However, it remained unclear whether these oculomotor abnormalities reflect changes of an advanced disease stage or correspond to alterations that occur early in the disease process. Such knowledge could help to elucidate the pathological mechanism of the unique transition of generalized dystonia into a parkinsonian syndrome. In HD, increased error rates in the memory-guided saccade and anti-saccade tasks reflecting the deficient capacity to suppress unwanted saccades were already found in the pre-manifest stage [5].

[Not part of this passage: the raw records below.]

Pathway: Peroxisome - Pseudocercospora fijiensis
KEGG pathway pfj04146
Organism: Pseudocercospora fijiensis (Eukaryotes > Fungi > Ascomycetes > Dothideomycetes)
Class: Cellular Processes > Transport and catabolism

Peroxisomes are essential organelles that play a key role in redox signalling and lipid homeostasis. They contribute to many crucial metabolic processes such as fatty acid oxidation, biosynthesis of ether lipids and free radical detoxification. The biogenesis of peroxisomes starts with the early peroxins PEX3, PEX16 and PEX19 and proceeds via several steps. The import of membrane proteins into peroxisomes needs PEX19 for recognition, targeting and insertion via docking at PEX3. Matrix proteins in the cytosol are recognized by peroxisomal targeting signals (PTS) and transported to the docking complex at the peroxisomal membrane. Peroxisomes' deficiencies lead to severe and often fatal inherited peroxisomal disorders (PD). PDs are usually classified in two groups. The first group is disorders of peroxisome biogenesis which include Zellweger syndrome, and the second group is single peroxisomal enzyme deficiencies.

Interactions and regulation (reference wiring, genes placed by orthology)
  Key: -> activation, -| inhibition, => induced expression, =| repressed expression, --- binding, -+- dissociation, ..> indirect effect, -/- lost interaction, ... state change.
  MYCFIDRAFT_141938 [PEX1] is linked to MYCFIDRAFT_148801 [PEX6] (relation type not given)
  MYCFIDRAFT_215890 [PEX7] is linked to MYCFIDRAFT_54859 [PEX5] (relation type not given)
  MYCFIDRAFT_54859 [PEX5] is linked to MYCFIDRAFT_213380 [PEX14] (relation type not given)
  MYCFIDRAFT_156680 [PEX13] is linked to MYCFIDRAFT_213380 [PEX14] (relation type not given)

Genes
  MYCFIDRAFT_161256: hypothetical protein [K13335]
  MYCFIDRAFT_50360: hypothetical protein [K13336]
  MYCFIDRAFT_214650: hypothetical protein [K13337]
  MYCFIDRAFT_141938: hypothetical protein [K13338; EC 3.6.4.-]
  MYCFIDRAFT_148801: hypothetical protein [K13339; EC 3.6.4.-]
  MYCFIDRAFT_215890: hypothetical protein [K13341]
  MYCFIDRAFT_54859: hypothetical protein [K13342]
  MYCFIDRAFT_213380: hypothetical protein [K13343]
  MYCFIDRAFT_156680: hypothetical protein [K13344]
  MYCFIDRAFT_56910: hypothetical protein [K13345]
  MYCFIDRAFT_166575: hypothetical protein [K13346; EC 2.3.2.27]
  MYCFIDRAFT_154236: hypothetical protein [K06664; EC 2.3.2.27, 2.3.2.36]
  MYCFIDRAFT_55315: hypothetical protein [K13348]
  MYCFIDRAFT_71100: hypothetical protein [K13348]
  MYCFIDRAFT_184877: hypothetical protein [K13350]
  MYCFIDRAFT_48993: hypothetical protein [K13352]
  MYCFIDRAFT_211012: hypothetical protein [K13354]
  MYCFIDRAFT_56345: hypothetical protein [K13354]
  MYCFIDRAFT_89043: hypothetical protein [K13354]
  MYCFIDRAFT_158085: hypothetical protein [K12261; EC 4.1.2.63]
  MYCFIDRAFT_188925: hypothetical protein [K01796; EC 5.1.99.4]
  MYCFIDRAFT_210972: hypothetical protein [K00232; EC 1.3.3.6]
  MYCFIDRAFT_28800: hypothetical protein [K00232; EC 1.3.3.6]
  MYCFIDRAFT_187118: hypothetical protein [K08764; EC 2.3.1.176]
  MYCFIDRAFT_46997: hypothetical protein [K08764; EC 2.3.1.176]
  MYCFIDRAFT_210863: hypothetical protein [K07513; EC 2.3.1.16]
  MYCFIDRAFT_46096: hypothetical protein [K07513; EC 2.3.1.16]
  MYCFIDRAFT_53449: hypothetical protein [K07513; EC 2.3.1.16]
  MYCFIDRAFT_79474: hypothetical protein [K07513; EC 2.3.1.16]
  MYCFIDRAFT_163004: hypothetical protein [K13237; EC 1.3.1.124]
  MYCFIDRAFT_47012: hypothetical protein [K12663; EC 5.3.3.21]
  MYCFIDRAFT_47359: hypothetical protein [K12663; EC 5.3.3.21]
  MYCFIDRAFT_209604: ABC transporter, ABC-D family, PMP type [K15628; EC 7.6.2.4]
  MYCFIDRAFT_61028: ABC transporter, ABC-D family, PMP type [K15628; EC 7.6.2.4]
  MYCFIDRAFT_198907: hypothetical protein [K01897; EC 6.2.1.3]
  MYCFIDRAFT_41272: hypothetical protein [K01897; EC 6.2.1.3]
  MYCFIDRAFT_101074: hypothetical protein [K13239; EC 5.3.3.8]
  MYCFIDRAFT_210394: hypothetical protein [K13239; EC 5.3.3.8]
  MYCFIDRAFT_210980: hypothetical protein [K13239; EC 5.3.3.8]
  MYCFIDRAFT_53278: hypothetical protein [K13239; EC 5.3.3.8]
  MYCFIDRAFT_135710: hypothetical protein [K03426; EC 3.6.1.22]
  MYCFIDRAFT_165186: hypothetical protein [K03426; EC 3.6.1.22]
  MYCFIDRAFT_186180: hypothetical protein [K00624; EC 2.3.1.7]
  MYCFIDRAFT_88243: hypothetical protein [K00624; EC 2.3.1.7]
  MYCFIDRAFT_156106: hypothetical protein [K00869; EC 2.7.1.36]
  MYCFIDRAFT_210745: hypothetical protein [K00830; EC 2.6.1.44, 2.6.1.45, 2.6.1.51]
  MYCFIDRAFT_210959: hypothetical protein [K00273; EC 1.4.3.3]
  MYCFIDRAFT_212492: hypothetical protein [K00273; EC 1.4.3.3]
  MYCFIDRAFT_64238: hypothetical protein [K00031; EC 1.1.1.42]
  MYCFIDRAFT_194913: hypothetical protein [K00308; EC 1.5.3.13]
  MYCFIDRAFT_142931: hypothetical protein [K00306; EC 1.5.3.1, 1.5.3.7]
  MYCFIDRAFT_155102: hypothetical protein [K00306; EC 1.5.3.1, 1.5.3.7]
  MYCFIDRAFT_168751: hypothetical protein [K00306; EC 1.5.3.1, 1.5.3.7]
  MYCFIDRAFT_28383: hypothetical protein [K00306; EC 1.5.3.1, 1.5.3.7]
  MYCFIDRAFT_39526: hypothetical protein [K00306; EC 1.5.3.1, 1.5.3.7]
  MYCFIDRAFT_40622: hypothetical protein [K00306; EC 1.5.3.1, 1.5.3.7]
  MYCFIDRAFT_42360: hypothetical protein [K00306; EC 1.5.3.1, 1.5.3.7]
  MYCFIDRAFT_46458: hypothetical protein [K00306; EC 1.5.3.1, 1.5.3.7]
  MYCFIDRAFT_185919: hypothetical protein [K01640; EC 4.1.3.4]
  MYCFIDRAFT_205161: hypothetical protein [K01640; EC 4.1.3.4]
  MYCFIDRAFT_62645: hypothetical protein [K11517; EC 1.1.3.15]
  MYCFIDRAFT_167175: hypothetical protein [K03781; EC 1.11.1.6]
  MYCFIDRAFT_44372: hypothetical protein [K03781; EC 1.11.1.6]
  MYCFIDRAFT_71609: hypothetical protein [K03781; EC 1.11.1.6]
  MYCFIDRAFT_210905: hypothetical protein [K04565; EC 1.15.1.1]
  MYCFIDRAFT_153168: hypothetical protein [K04564; EC 1.15.1.1]
  MYCFIDRAFT_156204: hypothetical protein [K04564; EC 1.15.1.1]
  MYCFIDRAFT_186960: hypothetical protein [K08726; EC 3.3.2.10, 3.1.3.76]
  MYCFIDRAFT_202874: hypothetical protein [K08726; EC 3.3.2.10, 3.1.3.76]
  MYCFIDRAFT_31012: hypothetical protein [K08726; EC 3.3.2.10, 3.1.3.76]
  MYCFIDRAFT_35544: hypothetical protein [K08726; EC 3.3.2.10, 3.1.3.76]
  MYCFIDRAFT_63852: hypothetical protein [K08726; EC 3.3.2.10, 3.1.3.76]
  MYCFIDRAFT_45300: hypothetical protein [K00106; EC 1.17.1.4, 1.17.3.2]
  MYCFIDRAFT_48128: hypothetical protein [K00106; EC 1.17.1.4, 1.17.3.2]

Related pathways
  Fatty acid degradation; Purine metabolism; Glycerophospholipid metabolism; Ether lipid metabolism; Terpenoid backbone biosynthesis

Therefore, we studied eye movements in NMC of the SVA retrotransposon insertion, i.e., when striatal neurodegeneration is likely to already exist and before subjects had clinical signs or symptoms. The penetrance of the pathogenic variant is very likely complete [27] indicating that NMC are highly prone to develop the disease. As generalized dystonia is not associated with eye movement abnormalities, eye movement recording in NMC may be used to identify brain mechanism in the very early parkinsonian manifestation of the disease.

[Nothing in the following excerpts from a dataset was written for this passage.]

Organism: Mus musculus (translated from human by orthology)

Regulation collected from pathway and interaction resources:
1. Dyrk1b (Dual specificity tyrosine-phosphorylation-regulated kinase 1B) inhibits [this gene product] [PhosphoSite, RLIMS-P, SIGNOR, Sparser, iPTMnet; PMID 25777618, 31213464, 32943441]
2. Pim1 (Serine/threonine-protein kinase pim-1) acts on [this gene product] [PhosphoSite, Sparser, iPTMnet; PMID 18757402, 31213464, 34066036]
3. Csnk2a2 (Casein kinase II subunit alpha') activates [this gene product] [ELM, PhosphoSite, SIGNOR, iPTMnet; PMID 16581776, 23129228]
4. Ar (Androgen receptor) activates [this gene product] [SPIKE, Wang; PMID 8943214]
5. Atm (Serine-protein kinase ATM) inhibits [this gene product] [PhosphoSite, SIGNOR, iPTMnet; PMID 23890999]
6. Hipk2 (Homeodomain-interacting protein kinase 2) acts on [this gene product] [HPRD, PhosphoPoint; PMID 10559189]
7. Limk2 (LIM domain kinase 2) inhibits [this gene product] [SIGNOR, Sparser; PMID 34066036]
8. Prkca activates [this gene product] [PhosphoSite, SIGNOR, iPTMnet; PMID 11980664]
9. Pten (Phosphatidylinositol 3,4,5-trisphosphate 3-phosphatase and dual-specificity protein phosphatase PTEN) activates [this gene product] [SIGNOR; PMID 31213464]
10. Tal1 (T-cell acute lymphocytic leukemia protein 1 homolog) activates [this gene product] [SPIKE; PMID 20855495]
11. Signalling regulators without a cited paper, each activates [this gene product]: Foxa1, Kdm3a [Wang]
12. Signalling regulators without a cited paper, each inhibits [this gene product]: Topors [Wang]
13. [this gene product] ([this gene product]) induces transcription of [this gene product] [ExTRI, GOA; PMID 15880262, 16270157, 16763719, 16845664, 19263243, 19886863, 20195545, 20716579, 20855495, 21730289, 23368843]
14. Ar (Androgen receptor) induces transcription of [this gene product] [DoRothEA-A, ExTRI, IntAct, SIGNOR, TRRUST, DoRothEA confidence A; PMID 11238180, 16697957, 17202838, 17303007, 21730289]
15. Gata3 (Trans-acting T-cell-specific transcription factor GATA-3) induces transcription of [this gene product] [ExTRI, NTNU.Curated; PMID 20855495, 22848398]
16. Tal1 (T-cell acute lymphocytic leukemia protein 1 homolog) induces transcription of [this gene product] [ExTRI, NTNU.Curated, PAZAR, DoRothEA confidence D; PMID 20855495, 22848398]
17. E2f4 (Transcription factor E2F4) regulates transcription of [this gene product] [HTRIdb; PMID 17531812]
18. Erg (Transcriptional regulator ERG) represses transcription of [this gene product] [SIGNOR; PMID 25277175]
19. Ets1 (Protein C-ets-1) induces transcription of [this gene product] [ExTRI, NTNU.Curated, TRRUST, DoRothEA confidence D; PMID 20842667]
20. Hif1a (Hypoxia-inducible factor 1-alpha) induces transcription of [this gene product] [GOA; PMID 21056661]
21. Lmo1 (Rhombotin-1) induces transcription of [this gene product] [NTNU.Curated; PMID 22848398]
22. Lyl1 (Protein lyl-1) induces transcription of [this gene product] [ExTRI, NTNU.Curated; PMID 22848398]
23. Msx2 (Homeobox protein MSX-2) induces transcription of [this gene product] [TRRUST, DoRothEA confidence D; PMID 22848398]
24. Pitx1 (Pituitary homeobox 1) represses transcription of [this gene product] [TRRUST, DoRothEA confidence D; PMID 21425961]
25. Sox4 (Transcription factor SOX-4) induces transcription of [this gene product] [TRRUST, DoRothEA confidence D; PMID 20019190]
26. Tp53 (Cellular tumor antigen p53) represses transcription of [this gene product] [ExTRI, GEREDB, TRRUST, DoRothEA confidence D; PMID 17202838]
27. Phosphorylation at Ser50 by Prkca [PhosphoSite, SIGNOR; PMID 11980664]
28. Phosphorylation at Thr90 by Csnk2a2 [PhosphoSite, SIGNOR; PMID 16581776]; Pim1 [PhosphoSite]
29. Phosphorylation at Thr135 by Atm [PhosphoSite, SIGNOR; PMID 23890999]
30. Phosphorylation at Thr167 by Atm [PhosphoSite, SIGNOR; PMID 23890999]
31. Dephosphorylation at Thr180 by Pten [SIGNOR; PMID 31213464]
32. Phosphorylation at Ser186 by Dyrk1b [PhosphoSite, RLIMS-P, SIGNOR, Sparser; PMID 25777618, 31213464, 32943441]; Limk2 [SIGNOR, Sparser; PMID 34066036]; Pim1 [PhosphoSite, Sparser; PMID 34066036]
33. Phosphorylation at Ser196 by Pim1 [PhosphoSite]
34. Binding partners, no direction known: Spdef [BioGRID, HINT, HPRD, Lit-BM-17; PMID 18816836, 11809674]; Top1 [HINT, IntAct; PMID 17234752, 23557481]

Target: Nkx3-1
Identifier: P97436
Protein name: Homeobox protein Nkx-3.1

We, therefore, compared oculomotor behavior in the prodromal phase of XDP with healthy controls (HC) and XDP patients and related behavioral group differences to morphological abnormalities (voxel-based morphometry and subcortical volumetry imaging) and gait/postural stability parameters of these participants [19, 52]. This approach allows us to replicate oculomotor findings by comparing them with a different, previously described XDP cohort using the same technique [51]. Specifically, we tested whether NMC already show saccade abnormalities (anti-saccade, memory-guided saccades) reflecting fronto-striatal dysfunction that we found in XDP patients. As pronounced neurodegeneration (striatal atrophy) have already been found in newly diagnosed XDP patients, prodromal signs in NMC are plausible and have already been shown for gait parameters [52].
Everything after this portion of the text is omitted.